Kezec pondered her question for a moment, rolling his lip back and forth between his teeth. She knew the answer already, didn't she? She wouldn't be taking him there unless he was ready; well, unless she thought so. He was older than the other Padawans as it was, his training was somewhat delayed. Perhaps it was due to all the trouble he and Muwian seemed to get into. Or maybe her way of teaching just focused on more important things first, and she moved out of traditional order. Either way, the miraluka hummed a note of thought, nodding ever-so-slowly as he did. "Yes, I am."


"Do you know what it is that will await you there?"

Her question made him draw his robes and cloak around himself more tightly and return his expressionless face forward. A crease folded itself between the brows masked by his crimson and golden blindfold and he sipped the cold air, drawing a curt breath between narrowly parted lips. "I'm... unsure." He offered an honest answer, reaching up in the midst of a nervous tick to brush the right half of his hair behind his ear and tuck it away. "I have given it much thought... but..."
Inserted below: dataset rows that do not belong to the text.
Gut microbiome atlas model msp_0185: Valine, leucine and isoleucine degradation
Organism: unclassified Lachnospiraceae (metagenomic species pangenome msp_0185)
6 reactions.
The model file names no subsystems; reactions are grouped by the subsystem or pathway that their identifiers have in BiGG, VMH, KEGG or MetaCyc.

1. L-Leucine:2-oxoglutarate aminotransferase, EC 2.6.1.42, 2.6.1.6, 2.6.1.67
   2-Oxoglutarate + L-Leucine <-> L-Glutamate + 4MOP  (cytosol)

2. L-Valine:2-oxoglutarate aminotransferase, EC 2.6.1.42, 2.6.1.6
   2-Oxoglutarate + L-Valine <-> L-Glutamate + 3-Methyl-2-oxobutanoate  (cytosol)

3. L-Isoleucine:2-oxoglutarate aminotransferase, EC 2.6.1.42
   2-Oxoglutarate + L-Isoleucine <-> L-Glutamate + 3MOP  (cytosol)

4. Propanoyl-CoA:carbon-dioxide ligase (ADP-forming), EC 6.4.1.3
   ATP + Propionyl-CoA + H2CO3 -> ADP + Phosphate + H+ + D-methylmalonyl-CoA  (cytosol)

5. (R)-2-Methyl-3-oxopropanoyl-CoA 2-epimerase, EC 5.1.99.1
   L-methylmalonyl-CoA <-> D-methylmalonyl-CoA  (cytosol)

6. (S)-Methylmalonate semialdehyde:NAD+ oxidoreductase, EC 1.2.1.3
   H2O + NAD + 3-Oxo-2-methylpropanoate -> NADH + 2 H+ + Methylmalonate  (cytosol)
COL4A3 (129080301): collagen alpha-3(IV) chain [K06237]
COL4A4 (129080303): collagen alpha-4(IV) chain [K06237]
FN1 (129080366): fibronectin isoform X1 [K05717]
PARVA (129080551): alpha-parvin [K06275]
PRKCG (129081586): protein kinase C gamma type isoform X1 [K19663; EC 2.7.11.13]
LAMA1 (129081686): laminin subunit alpha-1 [K05637]
TNN (129081861): tenascin-N [K06252]
LAMC2 (129081875): laminin subunit gamma-2 [K06246]
TNR (129081897): tenascin-R [K06252]
LAMC1 (129081987): laminin subunit gamma-1 [K05635]
SHC3 (129082357): SHC-transforming protein 3 [K17448]
PPP1R12C (129082609): protein phosphatase 1 regulatory subunit 12C isoform X1 [K17457]
RASGRF1 (129082621): ras-specific guanine nucleotide-releasing factor 1 [K04349]
VASP (129082864): vasodilator-stimulated phosphoprotein isoform X1 [K06274]
ARHGAP35 (129082880): rho GTPase-activating protein 35 [K05732]
ACTN4 (129083237): alpha-actinin-4 isoform X1 [K05699]
MYL10 (129083333): myosin regulatory light chain 10 [K12756]
129083566: myosin regulatory light polypeptide 9-like isoform X1 [K12755]
PDPK1 (129083615): 3-phosphoinositide-dependent protein kinase 1 isoform X1 [K06276; EC 2.7.11.1]
EMP2 (129083675): epithelial membrane protein 2 [K26256]
PTK2 (129084348): focal adhesion kinase 1 isoform X1 [K05725; EC 2.7.10.2]
COL2A1 (129084680): collagen alpha-1(II) chain [K19719]
ITGA7 (129084786): integrin alpha-7 isoform X1 [K06583]
ITGA5 (129084791): integrin alpha-5 [K06484]
ITGB7 (129084815): integrin beta-7 [K06590]
EMP1 (129085007): epithelial membrane protein 1 [K26255]
SPP1 (129085194): osteopontin [K06250]
IBSP (129085197): bone sialoprotein 2 [K06253]
EGF (129085287): pro-epidermal growth factor isoform X1 [K04357]
MAPK10 (129085376): mitogen-activated protein kinase 10 isoform X1 [K04440; EC 2.7.11.24]
MYLK4 (129085550): myosin light chain kinase family member 4 isoform X1 [K00907; EC 2.7.11.18]
BIRC3 (129085864): baculoviral IAP repeat-containing protein 3 [K16060]
129085967: LOW QUALITY PROTEIN: transforming protein RhoA-like [K04513]
BIRC2 (129085986): baculoviral IAP repeat-containing protein 2 [K16060]
PDGFD (129086014): platelet-derived growth factor D isoform X1 [K05450]
MAPK1 (129086248): mitogen-activated protein kinase 1 [K04371; EC 2.7.11.24]
CRKL (129086337): crk-like protein [K04438]
ACTG1 (129086550): actin, cytoplasmic 2 [K05692]
GRB2 (129086587): growth factor receptor-bound protein 2 [K04364]
ITGA2B (129086601): integrin alpha-IIb [K06476]
ITGB4 (129086641): integrin beta-4 isoform X1 [K06525]
RAC3 (129086649): ras-related C3 botulinum toxin substrate 3 isoform X1 [K07861]
ITGA8 (129086739): integrin alpha-8 [K06584]
ERBB2 (129087036): receptor tyrosine-protein kinase erbB-2 [K05083; EC 2.7.10.1]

"But what?" she pressed him gently, looking away from her flying briefly. He felt her eyes burning his ears.

"Nothing," he dismissed this before the thoughts could get too far ahead of him and ruin his mental preparation. If he was going to conquer this as countless others had before him, as countless of his brothers and sisters had, he was going to need their steadiness. Their wisdom. Their guidance. Kezec considered these things as he settled back in his seat and once more curled his hands against the tops of his thighs. A deep breath. An exhale. The swelling, comforting warmth of The Force bloomed from his core, sprouting and unraveling petals as new, rejuvenating courage.

Sensing this, Muwian retracted her questioning and focused her attention back on the task ahead of them, and the journey to the cavernous mountains looming far off in the distance. Gloom hung over them, shading the frosted hollow as icy, crystalline teeth were bared to the cloudy, grey sky. She was thankful then, it was one of many times in fact, she was thankful her student was blind. He was clever and quick on his feet, but he did not possess the courage some of those before him did. He was too selfish, sometimes, especially for one of his people. There was no sense of togetherness to him, and she found it perplexing, and deeply disturbing even more so. What possibly could have fractured him away from the beliefs of his kin? She wasn't sure. The Sages weren't sure.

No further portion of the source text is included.